(Oil Price) – During a meeting with oil and gas executives in Canada’s oil-producing province of Alberta, Canadian Prime Minister Mark Carney pledged that the federal government would work to fast-track major projects to make Canada an energy superpower.
“We met with leaders in clean and conventional energy today in Calgary. We all agree: it’s time to build,” Carney posted on X after the meeting.
“Canada’s new government is ready to fast-track major projects across the country that will make Canada an energy superpower,” said the PM.
Carney also met with Alberta’s Premier Danielle Smith, who has been calling for years on the federal government to make Alberta’s energy more easily accessible for international markets and stop meddling with too much federal oversight in emissions reductions.

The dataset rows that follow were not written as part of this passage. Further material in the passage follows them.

Pathway: Phenylalanine, tyrosine and tryptophan biosynthesis - Methylobacterium sp. XJLW
KEGG pathway metx00400
Organism: Methylobacterium sp. XJLW (Prokaryotes > Bacteria > Alphaproteobacteria > Methylobacterium)
Only part of this genome's gene assignments is listed here.
Class: Metabolism > Amino acid metabolism

[Reactions]
- 3-Dehydroquinate <=> 3-Dehydroshikimate. 3-Dehydroquinate <=> 3-Dehydroshikimate + H2O (R03084, EC 4.2.1.10). Catalysed by 3-dehydroquinate dehydratase II: A3862_04110.
- Indoleglycerol phosphate <=> L-Tryptophan. L-Serine + Indoleglycerol phosphate <=> L-Tryptophan + D-Glyceraldehyde 3-phosphate + H2O (R02722, EC 4.2.1.20). Catalysed by tryptophan synthase alpha chain: A3862_14535.
- Indoleglycerol phosphate <=> Indole. Indoleglycerol phosphate <=> Indole + D-Glyceraldehyde 3-phosphate (R02340, EC 4.2.1.20). Catalysed by tryptophan synthase alpha chain: A3862_14535.
- Indole => L-Tryptophan. L-Serine + Indole <=> L-Tryptophan + H2O (R00674, EC 4.2.1.20). Catalysed by tryptophan synthase alpha chain: A3862_14535.

[Modules complete in this genome]
- Tryptophan biosynthesis, chorismate => tryptophan (M00023)
Plant polysaccharide degradation in Lactobacillus casei W56
Subsystem of AGORA2 Lactobacillus casei W56, a genome-scale metabolic model of Lactobacillus casei W56, version 2.01. It holds 10 reactions and 19 genes.
Reactions are grouped by the subsystem they have in other AGORA2 strains.

reaction | equation | compartment | EC | gene rule | PMID
UDP-apiose:apigenin 7-O-beta-D-glucoside 2-O-beta-D-apiofuranosyltransferase | Apigenin 7-O-beta-D-glucoside + UDP-apiose <=> Apigenin 7-O-[beta-D-apiosyl-(1->2)-beta-D-glucoside] + H+ + UDP | cytoplasm | - | BN194_RS04120 | -
Digalacturonate hydrolase | Digalacturonate + H2O <=> 2 D-Galacturonate | cytoplasm | - | BN194_RS05645 | -
a-galactosidase (melibiose) | H2O + Melibiose => D-Galactose + D-glucose | cytoplasm | 3.2.1.22 | BN194_RS09425 or BN194_RS15315 or BN194_RS05920 or BN194_RS09935 or WP_012491822.1 or BN194_RS11080 or WP_012491384.1 | -
a-galactosidase (stachyose) | H2O + Stachyose <=> D-Galactose + Raffinose | cytoplasm | 3.2.1.22 | BN194_RS09935 or WP_012491822.1 or BN194_RS09425 or BN194_RS15315 or BN194_RS05920 or BN194_RS11080 or WP_012491384.1 | -
Raffinose galactohydrolase | H2O + Raffinose => D-Galactose + Sucrose | cytoplasm | 3.2.1.22 | BN194_RS09935 or WP_012491822.1 or BN194_RS15315 or BN194_RS05920 or BN194_RS09425 or BN194_RS11080 or WP_012491384.1 | -
sucrose hydrolyzing enzyme | H2O + Sucrose => D-Fructose + D-glucose | cytoplasm | 3.2.1.26 | BN194_RS13955 or BN194_RS13905 or WP_014566680.1 or WP_012491709.1 or BN194_RS13855 or BN194_RS14395 or WP_012492118.1 or BN194_RS13860 or BN194_RS09995 | -
Beta-2-1 fructan degradation, extracellular | 2 H2O + Kestose (2 fru, 1 glc inulin-type fructo-oligosaccharide) => 2 D-Fructose + D-glucose | extracellular | 3.2.1.65 | - | -
Beta-2-1 fructan degradation, extracellular | 4 H2O + Kestopentaose (4 fru, 1 glc inulin-type fructo-oligosaccharide) => 4 D-Fructose + D-glucose | extracellular | 3.2.1.65 | - | -
Beta-2-1 fructan degradation, extracellular | 3 H2O + Kestotetraose (3 fru, 1 glc inulin-type fructo-oligosaccharide) => 3 D-Fructose + D-glucose | extracellular | 3.2.1.65 | - | -
Vicianin hydrolase | Benzaldehyde cyanohydrin + Vicianose <=> H2O + (R)-Vicianin | cytoplasm | - | BN194_RS14090 | -
Model Exported from COBRA Toolbox (emilpaulitz/PCM): MetaCyc:3,8-divinyl-chlorophyllide a biosynthesis I (aerobic, light-dependent)
Organism: an organism or community that the file does not name
6 reactions and 6 genes.

- NADPH + O2, oxygen + H+, proton + 13(1)-Hydroxy-magnesium-protoporphyrin IX 13-monomethyl ester + 1.24699 prot_G00874 => 2 H2O, water + NADP+ + 13(1)-Oxo-magnesium-protoporphyrin IX 13-monomethyl ester in the chloroplast. magnesium-protoporphyrin IX monomethyl ester (oxidative) cyclase (EC 1.14.13.81), encoded by ATShahdara_3G52560. Rhea 20541, 20542; KEGG R06266; MetaNetX MNXR101719.
- 4 H+, proton + Uroporphyrinogen_III + 31.877 prot_G00583 => Coproporphyrinogen_III + 4 CO2, carbon dioxide in the chloroplast. uroporphyrinogen III decarboxylase d0 (EC 4.1.1.37), encoded by ATShahdara_2G38560. Rhea 19865, 19866; KEGG R03197; MetaNetX MNXR105140.
- O2, oxygen + 2 H+, proton + Coproporphyrinogen_III + 0.639149 prot_G00237 => 2 H2O, water + Protoporphyrinogen_IX + 2 CO2, carbon dioxide in the chloroplast. coproporphyrinogen III oxidase d0 (EC 1.3.3.3), encoded by ATShahdara_1G12360. Rhea 18257, 18258; KEGG R03220; MetaNetX MNXR96880.
- 3 O2, oxygen + Protoporphyrinogen_IX + 2.22292 prot_G01157 => 3 Hydrogen peroxide + Protoporphyrin in the chloroplast. protoporphyrinogen-IX:oxygen oxidoreductase (EC 1.3.3.4), encoded by ATShahdara_4G11820. Rhea 25576, 25577; KEGG R03222; MetaNetX MNXR195547.
- O2, oxygen + 2 H+, proton + Coproporphyrinogen_III + 0.604236 prot_G01164 => 2 H2O, water + Protoporphyrinogen_IX + 2 CO2, carbon dioxide in the chloroplast. coproporphyrinogen III oxidase d0 (EC 1.3.3.3), encoded by ATShahdara_4G13440. Rhea 18257, 18258; KEGG R03220; MetaNetX MNXR96880.
- 4 H+, proton + Uroporphyrinogen_III + 33.8906 prot_G00719 => Coproporphyrinogen_III + 4 CO2, carbon dioxide in the chloroplast. uroporphyrinogen III decarboxylase d0 (EC 4.1.1.37), encoded by ATShahdara_3G18640. Rhea 19865, 19866; KEGG R03197; MetaNetX MNXR105140.
irreversible_cochliobolus_maize_leaf_community (niazchebuet/mazie_CH): phytyl diphosphate biosynthesis
Organism: an organism or community that the file does not name
4 reactions and 1 gene.
The model file names no subsystems; reactions are grouped by the subsystem or pathway that their identifiers have in BiGG, VMH, KEGG or MetaCyc.

reaction | equation | compartment | EC | gene rule | PMID
phytyl-diphosphate NADP+ oxidoreductase (fwd) | Tetrahydrogeranylgeranyl Diphosphate + H+ + NADPH → Phytyl Diphosphate + NADP | cytosol | - | GRMZM2G481843 | -
phytyl-diphosphate NADP+ oxidoreductase (rev) | Phytyl Diphosphate + NADP → Tetrahydrogeranylgeranyl Diphosphate + H+ + NADPH | cytosol | - | GRMZM2G481843 | -
phytyl-diphosphate NADP+ oxidoreductase (fwd) | Tetrahydrogeranylgeranyl Diphosphate + H+ + NADPH → Phytyl Diphosphate + NADP | d | - | GRMZM2G481843 | -
phytyl-diphosphate NADP+ oxidoreductase (rev) | Phytyl Diphosphate + NADP → Tetrahydrogeranylgeranyl Diphosphate + H+ + NADPH | d | - | GRMZM2G481843 | -
Xylose Metabolism in Saccharomyces cerevisiae S288C
Subsystem of S. cerevisiae iND750 (saragcorreia/consensus_tsmm), a genome-scale metabolic model of Saccharomyces cerevisiae S288C. It holds 3 reactions and 3 genes.

- H+ + Nicotinamide adenine dinucleotide phosphate - reduced + D-Xylose => Nicotinamide adenine dinucleotide phosphate + Xylitol in the cytosol. xylose reductase (EC 1.1.1.21), encoded by GRE3.
- Nicotinamide adenine dinucleotide + Xylitol => H+ + Nicotinamide adenine dinucleotide - reduced + D-Xylulose in the cytosol. xylitol dehydrogenase (D-xyulose-forming) (EC 1.1.1.9), encoded by XYL2.
- ATP + D-Xylulose => ADP + H+ + D-Xylulose 5-phosphate in the cytosol. xylulokinase (EC 2.7.1.17), encoded by XKS1.
Organism: Saccharomyces cerevisiae S288C
Source: YMDB

Reactions of these enzymes among the pathway's metabolites:
1. PA(16:1(11Z)/16:1(9Z)) + Hydrogen Ion + Cytidine triphosphate => Pyrophosphate + CDP-DG(16:1(11Z)/16:1(9Z)); enzyme: Phosphatidate cytidylyltransferase (CDS1), Phosphatidate cytidylyltransferase, mitochondrial (TAM41)
2. CDP-DG(16:1(11Z)/16:1(9Z)) + Glycerol 3-phosphate => PGP(16:1(11Z)/16:1(9Z)) + Hydrogen Ion + Cytidine monophosphate; enzyme: CDP-diacylglycerol--glycerol-3-phosphate 3-phosphatidyltransferase (PGS1)
3. PGP(16:1(11Z)/16:1(9Z)) + Water => Phosphate + PG(16:1(11Z)/16:1(9Z)); enzyme: Phosphatidylglycerophosphatase GEP4, mitochondrial (GEP4)
4. PG(16:1(11Z)/16:1(9Z)) + CDP-DG(16:1(9Z)/24:0) => Cytidine monophosphate + Hydrogen Ion + CL(16:1(11Z)/16:1(9Z)/16:1(9Z)/24:0); enzyme: Cardiolipin synthase (CRD1)
5. CL(16:1(11Z)/16:1(9Z)/16:1(9Z)/24:0) => 1-MLCL(0:0/16:0/16:0/16:0); enzyme: Cld1p (N1P9W4)
6. 2-MLCL(16:0/16:0/16:0/0:0) => CL(16:1(11Z)/16:1(9Z)/16:1(9Z)/24:0); enzyme: Taz1p (N1NWI7)

Proteins:
Probable 1-acyl-sn-glycerol-3-phosphate acyltransferase (SLC1, YDL052C, P33333); Glycerol-3-phosphate O-acyltransferase 1 (GPT1, YBL011W, P32784); Glycerol-3-phosphate O-acyltransferase 2 (GPT2, YKR067W, P36148); Lysophospholipid acyltransferase (ALE1, YOR175C, Q08548); CDP-diacylglycerol--glycerol-3-phosphate 3-phosphatidyltransferase (PGS1, YCL004W, P25578); Phosphatidate cytidylyltransferase (CDS1, YBR029C, P38221); Cardiolipin synthase (CRD1, YDL142C, Q07560); Lipase 5 (TGL5, YOR081C, Q12043); Lipase 4 (TGL4, YKR089C, P36165); Phosphatidylglycerophosphatase GEP4, mitochondrial (GEP4, YHR100C, P38812); Taz1p (N1NWI7); Cld1p (N1P9W4); Mitochondrial distribution and morphology protein 35 (MDM35, YKL053C-A, O60200); Mitochondrial distribution and morphology protein 10 (MDM10, YAL010C, P18409); Maintenance of mitochondrial morphology protein 1 (MMM1, YLL006W, P41800); Mitochondrial distribution and morphology protein 34 (MDM34, YGL219C, P53083); Phosphatidate cytidylyltransferase, mitochondrial (TAM41, YGR046W, P53230); Protein UPS1, mitochondrial (UPS1, YLR193C, Q05776); Lysophosphatidic acid:oleoyl-CoA acyltransferase 1 (LOA1, YPR139C, Q06508); Mitochondrial distribution and morphology protein 12 (MDM12, YOL009C, Q92328)

Metabolites:
Coenzyme A; Glycerol 3-phosphate; Pyrophosphate; LPA(16:0/0:0); Cytidine triphosphate; Palmityl-CoA; Dihydroxyacetone phosphate; Cytidine monophosphate; NADPH; NADP; hexadec-2-enoyl-CoA; palmitoyl-CoA; hydron; water; phosphate; PA(16:0/16:1(9Z)); CL(16:1(11Z)/16:1(9Z)/16:1(9Z)/24:0); 1-MLCL(0:0/16:0/16:0/16:0); 2-MLCL(16:0/16:0/16:0/0:0); CDP-DG(16:1(11Z)/16:1(9Z)); CDP-DG(16:1(9Z)/24:0); PA(16:1(11Z)/16:1(9Z)); PGP(16:1(11Z)/16:1(9Z)); PG(16:1(11Z)/16:1(9Z)); Glycerone phosphate

Pathway: Cardiolipin Biosynthesis CL(16:1(11Z)/16:1(9Z)/16:1(9Z)/24:0) (PW012705)
  Maltose <=> D-Glucose. Amylose + n D-Glucose <=> n Maltose (R05196, EC 2.4.1.25). Catalysed by 4-alpha-glucanotransferase: L1440_00088.
  Tetrahydrobiopterin <=> 7,8-Dihydrobiopterin. Tetrahydrobiopterin + NADP+ <=> 7,8-Dihydrobiopterin + NADPH + H+ (R11765, EC 1.5.1.3). Catalysed by dihydrofolate reductase: L1440_00646.
  Reduced FMN <=> Prenylated FMNH2. Dimethylallyl phosphate + Reduced FMN <=> Prenylated FMNH2 + Orthophosphate (R11225, EC 2.5.1.129). Catalysed by flavin prenyltransferase: L1440_00225.
  D-Tagatose 6-phosphate <=> D-Tagatose 1,6-bisphosphate. D-Tagatose 6-phosphate + ATP <=> D-Tagatose 1,6-bisphosphate + ADP (R03236, EC 2.7.1.11). Catalysed by 6-phosphofructokinase 1: L1440_00208.
  D-Tagatose 6-phosphate <=> D-Tagatose 1,6-bisphosphate. CTP + D-Tagatose 6-phosphate <=> CDP + D-Tagatose 1,6-bisphosphate (R03237, EC 2.7.1.11). Catalysed by 6-phosphofructokinase 1: L1440_00208.
  D-Tagatose 6-phosphate <=> D-Tagatose 1,6-bisphosphate. UTP + D-Tagatose 6-phosphate <=> UDP + D-Tagatose 1,6-bisphosphate (R03238, EC 2.7.1.11). Catalysed by 6-phosphofructokinase 1: L1440_00208.
  D-Tagatose 6-phosphate <=> D-Tagatose 1,6-bisphosphate. ITP + D-Tagatose 6-phosphate <=> IDP + D-Tagatose 1,6-bisphosphate (R03239, EC 2.7.1.11). Catalysed by 6-phosphofructokinase 1: L1440_00208.
  3'-Phosphoadenylyl sulfate <=> Adenylyl sulfate. 3'-Phosphoadenylyl sulfate + H2O <=> Adenylyl sulfate + Orthophosphate (R00508, EC 3.1.3.7). Catalysed by 3'(2'), 5'-bisphosphate nucleotidase: L1440_00826.
  sn-Glycerol 3-phosphate <=> Glycerone phosphate. sn-Glycerol 3-phosphate + NAD+ <=> Glycerone phosphate + NADH + H+ (R00842, EC 1.1.1.94). Catalysed by glycerol-3-phosphate dehydrogenase (NAD(P)+): L1440_00758.
  sn-Glycerol 3-phosphate <=> Glycerone phosphate. sn-Glycerol 3-phosphate + NADP+ <=> Glycerone phosphate + NADPH + H+ (R00844, EC 1.1.1.94). Catalysed by glycerol-3-phosphate dehydrogenase (NAD(P)+): L1440_00758.
  CDP-diacylglycerol <=> Phosphatidylglycerophosphate. CDP-diacylglycerol + sn-Glycerol 3-phosphate <=> CMP + Phosphatidylglycerophosphate (R01801, EC 2.7.8.5). Catalysed by CDP-diacylglycerol---glycerol-3-phosphate 3-phosphatidyltransferase: L1440_00524, L1440_00848.
  D-Glucose 6-phosphate <=> D-Fructose 6-phosphate (R00771, EC 5.3.1.9). Catalysed by glucose-6-phosphate isomerase: L1440_00394.
  Cys-Gly <=> Glycine + L-Cysteine. Cys-Gly + H2O <=> L-Cysteine + Glycine (R00899, EC 3.4.11.1). Catalysed by leucyl aminopeptidase: L1440_00047.
  R-S-Cysteinylglycine <=> S-Substituted L-cysteine. R-S-Cysteinylglycine + H2O <=> S-Substituted L-cysteine + Glycine (R04951, EC 3.4.11.1). Catalysed by leucyl aminopeptidase: L1440_00047.
  ITP <=> IMP. ITP + H2O <=> IMP + Diphosphate (R00720, EC 3.6.1.66). Catalysed by XTP/dITP diphosphohydrolase: L1440_00639.
  ITP <=> IDP. ATP + IDP <=> ADP + ITP (R00722, EC 2.7.4.6). Catalysed by nucleoside-diphosphate kinase: L1440_00529.
  Acyl-[acyl-carrier protein] <=> trans-2,3-Dehydroacyl-[acyl-carrier protein]. Acyl-[acyl-carrier protein] + NADP+ <=> trans-2,3-Dehydroacyl-[acyl-carrier protein] + NADPH + H+ (R01404, EC 1.3.1.10). Catalysed by enoyl-[acyl-carrier protein] reductase I: L1440_00105.
  Deoxycytidine <=> dCMP. dCMP + H2O <=> Deoxycytidine + Orthophosphate (R01664, EC 3.1.3.5). Catalysed by 5'/3'-nucleotidase: L1440_00223.
  Nicotinamide-beta-riboside <=> Nicotinamide D-ribonucleotide. Nicotinamide D-ribonucleotide + H2O <=> Nicotinamide-beta-riboside + Orthophosphate (R02323, EC 3.1.3.5). Catalysed by 5'/3'-nucleotidase: L1440_00223.
  Deoxyuridine <=> dUMP. dUMP + H2O <=> Deoxyuridine + Orthophosphate (R02102, EC 3.1.3.5). Catalysed by 5'/3'-nucleotidase: L1440_00223.
  beta-D-Fructose 6-phosphate <=> alpha-D-Glucose 6-phosphate. alpha-D-Glucose 6-phosphate <=> beta-D-Fructose 6-phosphate (R02740, EC 5.3.1.9). Catalysed by glucose-6-phosphate isomerase: L1440_00394.
  3-Oxoacyl-[acyl-carrier protein] <=> (3R)-3-Hydroxyacyl-[acyl-carrier protein]. (3R)-3-Hydroxyacyl-[acyl-carrier protein] + NADP+ <=> 3-Oxoacyl-[acyl-carrier protein] + NADPH + H+ (R02767, EC 1.1.1.100). Catalysed by 3-oxoacyl-[acyl-carrier protein] reductase: L1440_00244.
  (3R)-3-Hydroxyacyl-[acyl-carrier protein] <=> trans-2,3-Dehydroacyl-[acyl-carrier protein]. (3R)-3-Hydroxyacyl-[acyl-carrier protein] <=> trans-2,3-Dehydroacyl-[acyl-carrier protein] + H2O (R10208, EC 4.2.1.59). Catalysed by 3-hydroxyacyl-[acyl-carrier-protein] dehydratase: L1440_00562.
  UDP-N-acetylmuramoyl-L-alanine <=> UDP-N-acetylmuramoyl-L-alanyl-D-glutamate. ATP + UDP-N-acetylmuramoyl-L-alanine + D-Glutamate <=> ADP + Orthophosphate + UDP-N-acetylmuramoyl-L-alanyl-D-glutamate (R02783, EC 6.3.2.9). Catalysed by UDP-N-acetylmuramoylalanine--D-glutamate ligase: L1440_00810.
  UDP-N-acetylmuramoyl-L-alanyl-gamma-D-glutamyl-L-lysine <=> UDPMurNAc(oyl-L-Ala-D-gamma-Glu-L-Lys-D-Ala-D-Ala). ATP + UDP-N-acetylmuramoyl-L-alanyl-gamma-D-glutamyl-L-lysine + D-Alanyl-D-alanine <=> ADP + Orthophosphate + UDPMurNAc(oyl-L-Ala-D-gamma-Glu-L-Lys-D-Ala-D-Ala) (R04573, EC 6.3.2.10). Catalysed by UDP-N-acetylmuramoyl-tripeptide--D-alanyl-D-alanine ligase: L1440_00808.
  UDPMurNAc(oyl-L-Ala-D-gamma-Glu-L-Lys-D-Ala-D-Ala) <=> MurAc(oyl-L-Ala-D-gamma-Glu-L-Lys-D-Ala-D-Ala)-diphospho-undecaprenol. UDPMurNAc(oyl-L-Ala-D-gamma-Glu-L-Lys-D-Ala-D-Ala) + di-trans,poly-cis-Undecaprenyl phosphate <=> UMP + MurAc(oyl-L-Ala-D-gamma-Glu-L-Lys-D-Ala-D-Ala)-diphospho-undecaprenol (R05629, EC 2.7.8.13). Catalysed by phospho-N-acetylmuramoyl-pentapeptide-transferase: L1440_00809.
  MurAc(oyl-L-Ala-D-gamma-Glu-L-Lys-D-Ala-D-Ala)-diphospho-undecaprenol <=> Undecaprenyl-diphospho-N-acetylmuramoyl-(N-acetylglucosamine)-L-alanyl-gamma-D-glutamyl-L-lysyl-D-alanyl-D-alanine. MurAc(oyl-L-Ala-D-gamma-Glu-L-Lys-D-Ala-D-Ala)-diphospho-undecaprenol + UDP-N-acetyl-alpha-D-glucosamine <=> Undecaprenyl-diphospho-N-acetylmuramoyl-(N-acetylglucosamine)-L-alanyl-gamma-D-glutamyl-L-lysyl-D-alanyl-D-alanine + UDP (R05662, EC 2.4.1.227). Catalysed by UDP-N-acetylglucosamine--N-acetylmuramyl-(pentapeptide) pyrophosphoryl-undecaprenol N-acetylglucosamine transferase: L1440_00813.
  XTP <=> Xanthosine 5'-phosphate. XTP + H2O <=> Xanthosine 5'-phosphate + Diphosphate (R02720, EC 3.6.1.66). Catalysed by XTP/dITP diphosphohydrolase: L1440_00639.
  3'-AMP <=> Adenosine. 3'-AMP + H2O <=> Adenosine + Orthophosphate (R01562, EC 3.1.3.6). Catalysed by 5'/3'-nucleotidase: L1440_00223.
  3'-UMP <=> Uridine. 3'-UMP + H2O <=> Uridine + Orthophosphate (R01877, EC 3.1.3.6). Catalysed by 5'/3'-nucleotidase: L1440_00223.
  L-Selenocysteine <=> L-Alanine + Hydrogen selenide. L-Selenocysteine + Reduced acceptor <=> Hydrogen selenide + L-Alanine + Acceptor (R03599, EC 4.4.1.16). Catalysed by cysteine desulfurase / selenocysteine lyase: L1440_00730.
  Glutaminyl-tRNA <=> L-Glutamyl-tRNA(Gln). Glutaminyl-tRNA + L-Glutamate + Orthophosphate + ADP <=> L-Glutamyl-tRNA(Gln) + L-Glutamine + ATP + H2O (R03905, EC 6.3.5.7). Catalysed by aspartyl-tRNA(Asn)/glutamyl-tRNA(Gln) amidotransferase subunit A: L1440_00004; aspartyl-tRNA(Asn)/glutamyl-tRNA(Gln) amidotransferase subunit B: L1440_00005; aspartyl-tRNA(Asn)/glutamyl-tRNA(Gln) amidotransferase subunit C: L1440_00003.
  3'-CMP <=> Cytidine. 3'-CMP + H2O <=> Cytidine + Orthophosphate (R02370, EC 3.1.3.6). Catalysed by 5'/3'-nucleotidase: L1440_00223.
  L-Selenomethionine <=> Selenomethionyl-tRNA(Met). ATP + L-Selenomethionine + tRNA(Met) <=> AMP + Diphosphate + Selenomethionyl-tRNA(Met) (R04773, EC 6.1.1.10). Catalysed by methionyl-tRNA synthetase: L1440_00034.
  Guanosine 3'-phosphate <=> Guanosine. Guanosine 3'-phosphate + H2O <=> Guanosine + Orthophosphate (R02148, EC 3.1.3.6). Catalysed by 5'/3'-nucleotidase: L1440_00223.
  (R)-Lipoate <=> Lipoyl-AMP. ATP + (R)-Lipoate <=> Diphosphate + Lipoyl-AMP (R07770, EC 6.3.1.20). Catalysed by lipoate---protein ligase: L1440_00292, L1440_00528.
  (R)-Lipoate <=> Enzyme N6-(lipoyl)lysine. ATP + (R)-Lipoate + [Lipoyl-carrier protein]-L-lysine <=> Protein N6-(lipoyl)lysine + AMP + Diphosphate (R11143, EC 6.3.1.20). Catalysed by lipoate---protein ligase: L1440_00292, L1440_00528.
  H. pylori KDO2-lipid IVA <=> Stearoyl-KDO2-lipid IVA. Octadecanoyl-[acyl-carrier protein] + H. pylori KDO2-lipid IVA <=> Stearoyl-KDO2-lipid IVA + Acyl-carrier protein (R12193, EC 2.3.1.-). Catalysed by Kdo2-lipid IVA lauroyltransferase/acyltransferase: L1440_00011.
  Acyl-[acyl-carrier protein] <=> Acyl phosphate. Acyl-[acyl-carrier protein] + Orthophosphate <=> Acyl phosphate + Acyl-carrier protein (R12240, EC 2.3.1.274). Catalysed by phosphate acyltransferase: L1440_00865.
  (R)-Lipoate <=> Lipoylprotein. ATP + (R)-Lipoate + Glycine cleavage system H <=> Lipoylprotein + AMP + Diphosphate (R12433, EC 6.3.1.20). Catalysed by lipoate---protein ligase: L1440_00292, L1440_00528.
  Dihydrolipoate <=> Dihydrolipoyl-AMP. ATP + Dihydrolipoate <=> Dihydrolipoyl-AMP + Diphosphate (R12434). Catalysed by lipoate---protein ligase: L1440_00292, L1440_00528.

Carney said he discussed with Smith “what matters most: building one united Canadian economy — including getting big things built and major infrastructure projects off the ground, in Alberta and across Canada.”
Smith, for her part, said that Alberta needs a guaranteed corridor and port access to tidewater off the Pacific, Arctic and Atlantic coasts for the international export of Alberta resources. The oil-rich province also needs an approval of an oil pipeline to the B.C. Northwest coast, repealing the Tanker Ban to enable exports from the Port of Prince Rupert, and returning the regulation of industrial emissions to the provinces, among other things, Alberta’s premier added.
Earlier this year, ahead of the Canadian federal elections, the chief executives of some of the largest Canadian energy companies called on Canada’s main political parties to declare a Canadian energy crisis and key projects in the “national interest,” which would speed up reforms, planning, and construction of new oil and gas pipelines and LNG terminals.
“Canadians increasingly see the importance of using our abundant energy to ensure Canada can defend its sovereignty, play a role in the world as a force for good, and improve our overall economic competitiveness and prosperity,” said 14 CEOs representing the four largest pipeline companies and 10 largest oil and natural gas companies in Canada.